PH Arnold Claassen picked me up at the Port Elizabeth airport. It was raining and cold. Arnold and I hit it off right away on the drive to the lodge. When we got to the lodge it had snowed earlier in the day and there was snow on the mountains surrounding the lodge. It was way colder than I expected from my previous safaris, lucky I read the info Dave provided to me about bringing a jacket. Sighted in my rifle and we were good to go. Met with Dave and Nikki at the lodge along with another hunter Larry, from Wisconsin and his PH Craig.

I had told Arnold that I really wanted a steenbok, since on my previous safaris I have never been able to get one. So the first thing we did was head out to a nearby farm with a lot of steenbok. Arnold said that he knew where a couple of nice ones had been seen on previous hunts. We found a nice one, a quick rifle step up and shot……the first animal was in the salt.


On the way back to the lodge, we spotted a nice black wildebeest. We drove past him so as not to spook him and parked about ½ mile away and stalked up on him. He was with a young male. We managed to stalk with about 300 yards of him using the brush. Set up the sticks and took the shot and heard the hit, but he took off running. We followed him through the brush and he was traveling slow, obviously wounded, took another shot at him and hit him again. He ran a little ways and laid down. We stalked to within 150 yards of him and put the finishing shot in him and he was done. I really hate when this happens, and wish I was a much better shot, but he was dead relatively quickly. Went back to the lodge and had some lunch while the tracker skinned and caped.

After lunch we decided to try a nearby farm for bushbuck. It was still quite cold and Arnold felt that they would be out in the alfalfa fields early. When we arrived at the farm, the bush buck were out in the fields. We drove to a high point and we saw several males in a far field. A plan was quickly made to drive around the farm and stalk up on them using a brush covered dam and pond for cover. We managed to get within 200 yards of the field and there were three males in the field. Arnold voice got excited when he said the one in the middle. I set up using a bipod, Arnold said in an even more excited voice that the one in middle is very large. I told him he was making me nervous and stop telling me how big he is. A quick shot off the bipod at 200 yards and he dropped in his tracks. I started learning that Arnolds plans usually come together.


There was no road access to the field so Arnold threw the bushbuck on his shoulders and headed to the road where tracker Toto drove the truck.

Took some photos and headed out back to the lodge. On the way out we passed one of the farm workers home. We offered the grandmother living there the offal from the bushbuck. Although I do not speak or understand Afrikaans, she was very appreciative and grateful. I thanked Arnold and Toto for stopping to give that women such an appreciated gift.

We went back to lodge after a great day of hunting. Had dinner with everyone and went to bed, having experienced one of the best hunting days in my life.
Very nice, congrats on some nice trophies!

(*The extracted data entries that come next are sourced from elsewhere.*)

De novo purine biosynthesis, PRPP + glutamine => IMP (module M00048, complete in this genome):
1) 5-Phospho-alpha-D-ribose 1-diphosphate + L-Glutamine <=> 5-Phosphoribosylamine. 5-Phosphoribosylamine + Diphosphate + L-Glutamate <=> L-Glutamine + 5-Phospho-alpha-D-ribose 1-diphosphate + H2O (R01072, EC 2.4.2.14). Catalysed by amidophosphoribosyltransferase: Tery_3699.
2) 5-Phosphoribosylamine <=> 5'-Phosphoribosylglycinamide. ATP + 5-Phosphoribosylamine + Glycine <=> ADP + Orthophosphate + 5'-Phosphoribosylglycinamide (R04144, EC 6.3.4.13). Catalysed by phosphoribosylamine---glycine ligase: Tery_1471.
3) 5'-Phosphoribosylglycinamide <=> 5'-Phosphoribosyl-N-formylglycinamide. 10-Formyltetrahydrofolate + 5'-Phosphoribosylglycinamide <=> Tetrahydrofolate + 5'-Phosphoribosyl-N-formylglycinamide (R04325, EC 2.1.2.2). Catalysed by phosphoribosylglycinamide formyltransferase 1: Tery_4633.
4) 5'-Phosphoribosyl-N-formylglycinamide <=> 2-(Formamido)-N1-(5'-phosphoribosyl)acetamidine. ATP + 5'-Phosphoribosyl-N-formylglycinamide + L-Glutamine + H2O <=> ADP + Orthophosphate + 2-(Formamido)-N1-(5'-phosphoribosyl)acetamidine + L-Glutamate (R04463, EC 6.3.5.3). Catalysed by phosphoribosylformylglycinamidine synthase subunit PurS: Tery_1954; phosphoribosylformylglycinamidine synthase subunit PurQ / glutaminase: Tery_1955; phosphoribosylformylglycinamidine synthase subunit PurL: Tery_2596.
5) 2-(Formamido)-N1-(5'-phosphoribosyl)acetamidine <=> Aminoimidazole ribotide. ATP + 2-(Formamido)-N1-(5'-phosphoribosyl)acetamidine <=> ADP + Orthophosphate + Aminoimidazole ribotide (R04208, EC 6.3.3.1). Catalysed by phosphoribosylformylglycinamidine cyclo-ligase: Tery_2801.
6) Aminoimidazole ribotide <=> 5-Carboxyamino-1-(5-phospho-D-ribosyl)imidazole. ATP + Aminoimidazole ribotide + HCO3- <=> ADP + Orthophosphate + 5-Carboxyamino-1-(5-phospho-D-ribosyl)imidazole (R07404, EC 6.3.4.18). Catalysed by 5-(carboxyamino)imidazole ribonucleotide synthase: Tery_1473.
7) 5-Carboxyamino-1-(5-phospho-D-ribosyl)imidazole <=> 1-(5-Phospho-D-ribosyl)-5-amino-4-imidazolecarboxylate (R07405, EC 5.4.99.18). Catalysed by 5-(carboxyamino)imidazole ribonucleotide mutase: Tery_4476.
8) 1-(5-Phospho-D-ribosyl)-5-amino-4-imidazolecarboxylate <=> 1-(5'-Phosphoribosyl)-5-amino-4-(N-succinocarboxamide)-imidazole. ATP + 1-(5-Phospho-D-ribosyl)-5-amino-4-imidazolecarboxylate + L-Aspartate <=> ADP + Orthophosphate + 1-(5'-Phosphoribosyl)-5-amino-4-(N-succinocarboxamide)-imidazole (R04591, EC 6.3.2.6). Catalysed by phosphoribosylaminoimidazole-succinocarboxamide synthase: Tery_4655.
9) 1-(5'-Phosphoribosyl)-5-amino-4-(N-succinocarboxamide)-imidazole <=> 1-(5'-Phosphoribosyl)-5-amino-4-imidazolecarboxamide. 1-(5'-Phosphoribosyl)-5-amino-4-(N-succinocarboxamide)-imidazole <=> Fumarate + 1-(5'-Phosphoribosyl)-5-amino-4-imidazolecarboxamide (R04559, EC 4.3.2.2). Catalysed by adenylosuccinate lyase: Tery_4169.
10) 1-(5'-Phosphoribosyl)-5-amino-4-imidazolecarboxamide <=> 1-(5'-Phosphoribosyl)-5-formamido-4-imidazolecarboxamide. 10-Formyltetrahydrofolate + 1-(5'-Phosphoribosyl)-5-amino-4-imidazolecarboxamide <=> Tetrahydrofolate + 1-(5'-Phosphoribosyl)-5-formamido-4-imidazolecarboxamide (R04560, EC 2.1.2.3). Catalysed by phosphoribosylaminoimidazolecarboxamide formyltransferase / IMP cyclohydrolase: Tery_1128.
11) 1-(5'-Phosphoribosyl)-5-formamido-4-imidazolecarboxamide <=> IMP. IMP + H2O <=> 1-(5'-Phosphoribosyl)-5-formamido-4-imidazolecarboxamide (R01127, EC 3.5.4.10). Catalysed by phosphoribosylaminoimidazolecarboxamide formyltransferase / IMP cyclohydrolase: Tery_1128.

Lycopene biosynthesis, geranylgeranyl-PP => lycopene (module M00097, complete in this genome):
1) Geranylgeranyl diphosphate <=> Prephytoene diphosphate. 2 Geranylgeranyl diphosphate <=> Diphosphate + Prephytoene diphosphate (R02065, EC 2.5.1.32). Catalysed by 15-cis-phytoene synthase: Tery_4010.
2) Prephytoene diphosphate <=> 15-cis-Phytoene. Prephytoene diphosphate <=> Diphosphate + 15-cis-Phytoene (R04218, EC 2.5.1.32). Catalysed by 15-cis-phytoene synthase: Tery_4010.
3) 15-cis-Phytoene <=> 15,9'-dicis-Phytofluene. 15-cis-Phytoene + Plastoquinone <=> 15,9'-dicis-Phytofluene + Plastoquinol (R09653, EC 1.3.5.5). Catalysed by 15-cis-phytoene desaturase: Tery_4011.
4) 15,9'-dicis-Phytofluene <=> 9,15,9'-tricis-zeta-Carotene. 15,9'-dicis-Phytofluene + Plastoquinone <=> 9,15,9'-tricis-zeta-Carotene + Plastoquinol (R09654, EC 1.3.5.5). Catalysed by 15-cis-phytoene desaturase: Tery_4011.
5) 9,15,9'-tricis-zeta-Carotene <=> 9,9'-dicis-zeta-Carotene (R09655, EC 5.2.1.12). Catalysed by zeta-carotene isomerase: Tery_2010.
6) 9,9'-dicis-zeta-Carotene <=> 7,9,9'-tricis-Neurosporene. 9,9'-dicis-zeta-Carotene + Quinone <=> 7,9,9'-tricis-Neurosporene + Hydroquinone (R09656, EC 1.3.5.6). Catalysed by zeta-carotene desaturase: Tery_3954.
7) 7,9,9'-tricis-Neurosporene <=> 7,9,7',9'-tetracis-Lycopene. 7,9,9'-tricis-Neurosporene + Quinone <=> 7,9,7',9'-tetracis-Lycopene + Hydroquinone (R09658, EC 1.3.5.6). Catalysed by zeta-carotene desaturase: Tery_3954.
8) 7,9,7',9'-tetracis-Lycopene <=> Lycopene (R07512, EC 5.2.1.13). Catalysed by prolycopene isomerase: Tery_2192.
9) From the product of step 2: 15-cis-Phytoene <=> all-trans-Phytofluene. Reaction R09692. No gene of this genome is placed on this step.
10) all-trans-Phytofluene <=> all-trans-zeta-Carotene. all-trans-Phytofluene + Acceptor <=> all-trans-zeta-Carotene + Reduced acceptor (R04787, EC 1.3.5.5). Catalysed by 15-cis-phytoene desaturase: Tery_4011.
11) all-trans-zeta-Carotene <=> all-trans-Neurosporene. all-trans-zeta-Carotene + Reduced acceptor + Oxygen <=> all-trans-Neurosporene + 2 H2O + Acceptor (R04798, EC 1.3.5.6). Catalysed by zeta-carotene desaturase: Tery_3954.
12) all-trans-Neurosporene <=> Lycopene. all-trans-Neurosporene + Reduced acceptor + Oxygen <=> Lycopene + Acceptor + 2 H2O (R04800, EC 1.3.5.6). Catalysed by zeta-carotene desaturase: Tery_3954.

That was one heck of a day!
The next morning we got up and headed to another nearby farm. We were going in search of mountain reedbuck. Picked up one of the farm trackers and off we went. The road were steep and winding, but the farm had recently graded them so they were passable. There was still snow on the south facing slopes of the mountain. Spent a couple of hours looking and finally spotted some reedbuck. Parke the truck and tried making a stalk, but got busted by some blesbock. We watched the reedbuck go over a ridge. Arnold decided to try to stalk above them with the sun at our back. Well the plan worked we go in place and spotted them. They are much more difficult to see than I had thought. They know something was wrong and started walking off. A quick shot at 150 yards and the reedbuck was down.


Mountain reedbuck are small animals. But just like all mountain hunts the retrieval looks easier then it turns out being. An hour and half later photos and animal out.

Heading down the mountain enjoying a spectacular view of the valley below, tracker Toto pounds on the roof. He says there some waterbucks in a small draw. The road is steep and we find a place to park and stalk up down the hill to a small cliff to per down into the draw. Arnold takes a quick look in the draw and says there are several and it looks like they are going to walk from the draw. The ones he was seeing was not mature. I set up my bipod and wait. The waterbuck slowly move out of the draw. Arnold get his excited voice and says there is a big one and to shoot it. From the position I am in I see several but they all look the same size. I was trying to figure out which one he is talking about. He say move closer to the edge he’s a good one. I scoot up a little to the edge of the cliff and Arnold says in his excited tone shoot him. I was still not seeing him. We were on the edge of a sheer 75 yard high cliff. Arnold says look DOWN in his most excited hushed tone. I look down and see him, a quick reposition of the bipod and squeeze of the trigger. I hear it hit him, work the bolt and try to get him back into the scope. He runs 50 yards and drops right next to a road.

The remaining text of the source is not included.